Activity> Reproduce only the lines that run from the line with "- G155_21330: UDP-phosphate" to the last line of the material, both ends included, exactly as they appear.

/---

AGORA2 Streptococcus pneumoniae 2070531: Alanine and aspartate metabolism
Organism: Streptococcus pneumoniae 2070531
9 reactions and 11 genes.

reaction | equation | compartment | EC | gene rule | PMID
L-alanine dehydrogenase | L-alanine + H2O + NAD+ => H+ + NADH + Ammonium + Pyruvate | cytosol | 1.4.1.1 | 914142.3.844.peg or 914142.3.845.peg or 914142.3.846.peg | -
Alanine Racemase | L-alanine <=> D-alanine | cytosol | 5.1.1.1 | 914142.3.1455.peg | -
D-alanine--D-alanine ligase (EC 6.3.2.4) | 2 D-alanine + ATP => ADP + D-Alanyl-D-alanine + H+ + phosphate | cytosol | 6.3.2.4 | - | -
Argininosuccinate Lyase | N(omega)-(L-Arginino)succinate <=> L-arginine + Fumarate | cytosol | 4.3.2.1 | 914142.3.47_25.peg or 914142.3.99_26.peg | -
Argininosuccinate Synthase | L-aspartate + ATP + L-citrulline => AMP + N(omega)-(L-Arginino)succinate + H+ + Diphosphate | cytosol | 6.3.4.5 | 914142.3.98_23.peg | -
Asparagine Synthase (Glutamine-Hydrolysing) | L-aspartate + ATP + L-glutamine + H2O => AMP + L-asparagine + L-glutamate + H+ + Diphosphate | cytosol | 6.3.5.4 | 914142.3.137_11.peg | -
L-Asparagine Amidohydrolase / Cyanoamino Acid Metabolism / Nitrogen Metabolism Ec:3.5.1.1 Ec:3.5.1.38 | L-asparagine + H2O => L-aspartate + Ammonium | cytosol | 3.5.1.38 | 914142.3.1740_15.peg | -
asparagine synthetase | L-aspartate + ATP + Ammonium => AMP + L-asparagine + H+ + Diphosphate | cytosol | 6.3.1.1 | 914142.3.1713.peg | -
Aspartate Transaminase | 2-Oxoglutarate + L-aspartate <=> L-glutamate + Oxaloacetate | cytosol | 2.6.1.1 | 914142.3.969.peg | -

Genes: 914142.3.844.peg, 914142.3.845.peg, 914142.3.846.peg, 914142.3.1455.peg, 914142.3.47_25.peg, 914142.3.99_26.peg, 914142.3.98_23.peg, 914142.3.137_11.peg, 914142.3.1713.peg, 914142.3.969.peg, 914142.3.1740_15.peg
Sulfacytine Action Pathway (SMP0667643)

Organism: Pseudomonas aeruginosa
Category: Metabolite Pathway / Drug Action
Propagated by homology from SMP0126803

Description
Sulfacytine is a short-acting antibiotic from the sulfonamide drug class. This drug class consists of synthetic bacteriostatic antibiotics with a broad spectrum against most gram-positive and many gram-negative organisms. Sulfacytine is indicated in the treatment of acute urinary tract infections. Sulfacytine inhibits the multiplication of bacteria by acting as a competitive inhibitor of dihydropteroate synthase in the folic acid metabolism cycle. This enzyme does the condensation of the pteridine with the para-aminobenzoic acid (PABA). The inhibition causes the bacteria to stop growing. This drug is administered as an oral tablet but was discontinued in 2006 (FDA).
One subsystem of Path2Models BMID000000140262, a genome-scale metabolic model of Corynebacterium pseudotuberculosis 3/99-5: 1 reaction and 2 genes.
The model assigns no subsystems; reactions are grouped by the KEGG pathway of their KEGG reaction. Arrows are two-way because the pipeline did not curate directions.

reaction | equation | compartment | EC | gene rule | PMID
Acetyl-CoA:carbon-dioxide ligase (ADP-forming) | H(+) + malonyl-CoA(5-) + ADP + phosphate ⇌ acetyl-CoA(4-) + ATP + bicarbonate | intracellular | 6.4.1.2 | Cp3995_0617 or Cp3995_0484 | -

Genes: Cp3995_0617, Cp3995_0484

Subsystem: Tetracycline biosynthesis
A KEGG organism pathway
Organism: Mycoplasmoides pneumoniae M129-B7 (Prokaryotes > Bacteria > Mycoplasmatota > Mycoplasmoides)

## Reactions
* Dihydrofolate <=> Tetrahydrofolate. Tetrahydrofolate + NAD+ <=> Dihydrofolate + NADH + H+ (R00936, EC 1.5.1.3). Catalysed by dihydrofolate reductase: C985_0327.
* Dihydrofolate <=> Tetrahydrofolate. Tetrahydrofolate + NADP+ <=> Dihydrofolate + NADPH + H+ (R00939, EC 1.5.1.3). Catalysed by dihydrofolate reductase: C985_0327.
* Dihydrofolate <=> Folate. Dihydrofolate + NAD+ <=> Folate + NADH + H+ (R02235, EC 1.5.1.3). Catalysed by dihydrofolate reductase: C985_0327.
* Folate => Tetrahydrofolate. Tetrahydrofolate + 2 NAD+ <=> Folate + 2 NADH + 2 H+ (R00937, EC 1.5.1.3). Catalysed by dihydrofolate reductase: C985_0327.
* Folate => Tetrahydrofolate. Tetrahydrofolate + 2 NADP+ <=> Folate + 2 NADPH + 2 H+ (R00940, EC 1.5.1.3). Catalysed by dihydrofolate reductase: C985_0327.
* Dihydrofolate <=> Folate. Dihydrofolate + NADP+ <=> Folate + NADPH + H+ (R02236, EC 1.5.1.3). Catalysed by dihydrofolate reductase: C985_0327.
* 7,8-Dihydrobiopterin => Tetrahydrobiopterin. Tetrahydrobiopterin + NADP+ <=> 7,8-Dihydrobiopterin + NADPH + H+ (R11765, EC 1.5.1.3). Catalysed by dihydrofolate reductase: C985_0327.

The pathway described above: Folate biosynthesis - Mycoplasmoides pneumoniae M129-B7
KEGG pathway mpb00790
Class: Metabolism > Metabolism of cofactors and vitamins
Metabolism (Formation/Degradation) of TyrValMet | 2 H2O + Tyrosyl-Valyl-Methionine → methionine + tyrosine + valine | cytosol | - | - | -
Metabolism (Formation/Degradation) of Phetyr (reversible) | phenylalanine + tyrosine → H2O + Phenylalanyl-Tyrosine | cytosol | - | - | -
Metabolism (Formation/Degradation) of Phetyr | H2O + Phenylalanyl-Tyrosine → phenylalanine + tyrosine | cytosol | - | - | -
Metabolism (Formation/Degradation) of PhePhe (reversible) | 2 phenylalanine → H2O + Phenylalanyl-Phenylalanine | cytosol | - | - | -
Metabolism (Formation/Degradation) of PhePhe | H2O + Phenylalanyl-Phenylalanine → 2 phenylalanine | cytosol | - | - | -
Metabolism (Formation/Degradation) of PheSerTrp (reversible) | phenylalanine + serine + tryptophan → 2 H2O + Phenylalanyl-Seryl-Tryptophan | cytosol | - | - | -
Metabolism (Formation/Degradation) of PheSerTrp | 2 H2O + Phenylalanyl-Seryl-Tryptophan → phenylalanine + serine + tryptophan | cytosol | - | - | -
Metabolism (Formation/Degradation) of ProPhe (reversible) | phenylalanine + proline → H2O + Prolyl-Phenylalanine | cytosol | - | - | -
Metabolism (Formation/Degradation) of ProPhe | H2O + Prolyl-Phenylalanine → phenylalanine + proline | cytosol | - | - | -
Metabolism (Formation/Degradation) of TrpPhe (reversible) | phenylalanine + tryptophan → H2O + Tryptophanyl-Phenylalanine | cytosol | - | - | -
Metabolism (Formation/Degradation) of TrpPhe | H2O + Tryptophanyl-Phenylalanine → phenylalanine + tryptophan | cytosol | - | - | -
Metabolism (Formation/Degradation) of TyrPhetyr (reversible) | phenylalanine + 2 tyrosine → 2 H2O + Tyrosyl-Phenylalanyl-Tyrosine | cytosol | - | - | -
Metabolism (Formation/Degradation) of TyrPhetyr | 2 H2O + Tyrosyl-Phenylalanyl-Tyrosine → phenylalanine + 2 tyrosine | cytosol | - | - | -
Metabolism (Formation/Degradation) of TyrTrpPhe (reversible) | phenylalanine + tryptophan + tyrosine → 2 H2O + Tyrosyl-Tryptophanyl-Phenylalanine | cytosol | - | - | -
Metabolism (Formation/Degradation) of TyrTrpPhe | 2 H2O + Tyrosyl-Tryptophanyl-Phenylalanine → phenylalanine + tryptophan + tyrosine | cytosol | - | - | -
Metabolism (Formation/Degradation) of ValTrpPhe (reversible) | phenylalanine + tryptophan + valine → 2 H2O + Valyl-Tryptophanyl-Phenylalanine | cytosol | - | - | -
Metabolism (Formation/Degradation) of ValTrpPhe | 2 H2O + Valyl-Tryptophanyl-Phenylalanine → phenylalanine + tryptophan + valine | cytosol | - | - | -
Metabolism (Formation/Degradation) of ProTrpThr (reversible) | proline + threonine + tryptophan → 2 H2O + Prolyl-Tryptophanyl-Threonine | cytosol | - | - | -
Metabolism (Formation/Degradation) of ProTrpThr | 2 H2O + Prolyl-Tryptophanyl-Threonine → proline + threonine + tryptophan | cytosol | - | - | -
Metabolism (Formation/Degradation) of ProProPro (reversible) | 3 proline → 2 H2O + Prolyl-Prolyl-Proline | cytosol | - | - | -
Metabolism (Formation/Degradation) of ProProPro | 2 H2O + Prolyl-Prolyl-Proline → 3 proline | cytosol | - | - | -
Metabolism (Formation/Degradation) of TrpProVal (reversible) | proline + tryptophan + valine → 2 H2O + Tryptophanyl-Prolyl-Valine | cytosol | - | - | -
Metabolism (Formation/Degradation) of TrpProVal | 2 H2O + Tryptophanyl-Prolyl-Valine → proline + tryptophan + valine | cytosol | - | - | -
Metabolism (Formation/Degradation) of ValProTrp (reversible) | proline + tryptophan + valine → 2 H2O + Valyl-Prolyl-Tryptophan | cytosol | - | - | -
Metabolism (Formation/Degradation) of ValProTrp | 2 H2O + Valyl-Prolyl-Tryptophan → proline + tryptophan + valine | cytosol | - | - | -
Metabolism (Formation/Degradation) of TrpSertyr (reversible) | serine + tryptophan + tyrosine → 2 H2O + Tryptophanyl-Seryl-Tyrosine | cytosol | - | - | -
Metabolism (Formation/Degradation) of TrpSertyr | 2 H2O + Tryptophanyl-Seryl-Tyrosine → serine + tryptophan + tyrosine | cytosol | - | - | -
Metabolism (Formation/Degradation) of TrpThrtyr (reversible) | threonine + tryptophan + tyrosine → 2 H2O + Tryptophanyl-Threonyl-Tyrosine | cytosol | - | - | -
Metabolism (Formation/Degradation) of TrpThrtyr | 2 H2O + Tryptophanyl-Threonyl-Tyrosine → threonine + tryptophan + tyrosine | cytosol | - | - | -
Metabolism (Formation/Degradation) of TyrThr (reversible) | threonine + tyrosine → H2O + Tyrosyl-Threonine | cytosol | - | - | -
Metabolism (Formation/Degradation) of TyrThr | H2O + Tyrosyl-Threonine → threonine + tyrosine | cytosol | - | - | -
Metabolism (Formation/Degradation) of Trptyrtyr (reversible) | tryptophan + 2 tyrosine → 2 H2O + Tryptophanyl-Tyrosyl-Tyrosine | cytosol | - | - | -
Metabolism (Formation/Degradation) of Trptyrtyr | 2 H2O + Tryptophanyl-Tyrosyl-Tyrosine → tryptophan + 2 tyrosine | cytosol | - | - | -
Metabolism (Formation/Degradation) of ValTrpVal (reversible) | tryptophan + 2 valine → 2 H2O + Valyl-Tryptophanyl-Valine | cytosol | - | - | -
Metabolism (Formation/Degradation) of ValTrpVal | 2 H2O + Valyl-Tryptophanyl-Valine → tryptophan + 2 valine | cytosol | - | - | -
Metabolism (Formation/Degradation) of ValVal (reversible) | 2 valine → H2O + Valyl-Valine | cytosol | - | - | -
Metabolism (Formation/Degradation) of ValVal | H2O + Valyl-Valine → 2 valine | cytosol | - | - | -
Metabolism (Formation/Degradation) of Tyrtyr (reversible) | 2 tyrosine → H2O + Tyrosyl-Tyrosine | cytosol | - | - | -
Metabolism (Formation/Degradation) of Tyrtyr | H2O + Tyrosyl-Tyrosine → 2 tyrosine | cytosol | - | - | -

Subsystem: Peptide metabolism
A KEGG organism pathway
Organism: Mycobacterium sp. VKM Ac-1817D (Prokaryotes > Bacteria > Actinomycetota > Mycobacterium)

Genes:
- G155_21330: UDP-phosphate alpha-N-acetylglucosaminyl 1-phosphate transferase [K02851; EC 2.7.8.33, 2.7.8.35]

This pathway is O-Antigen repeat unit biosynthesis - Mycobacterium sp. VKM Ac-1817D.
KEGG pathway myv00542
Class: Metabolism > Glycan biosynthesis and metabolism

\---

The completed task>
- G155_21330: UDP-phosphate alpha-N-acetylglucosaminyl 1-phosphate transferase [K02851; EC 2.7.8.33, 2.7.8.35]

This pathway is O-Antigen repeat unit biosynthesis - Mycobacterium sp. VKM Ac-1817D.
KEGG pathway myv00542
Class: Metabolism > Glycan biosynthesis and metabolism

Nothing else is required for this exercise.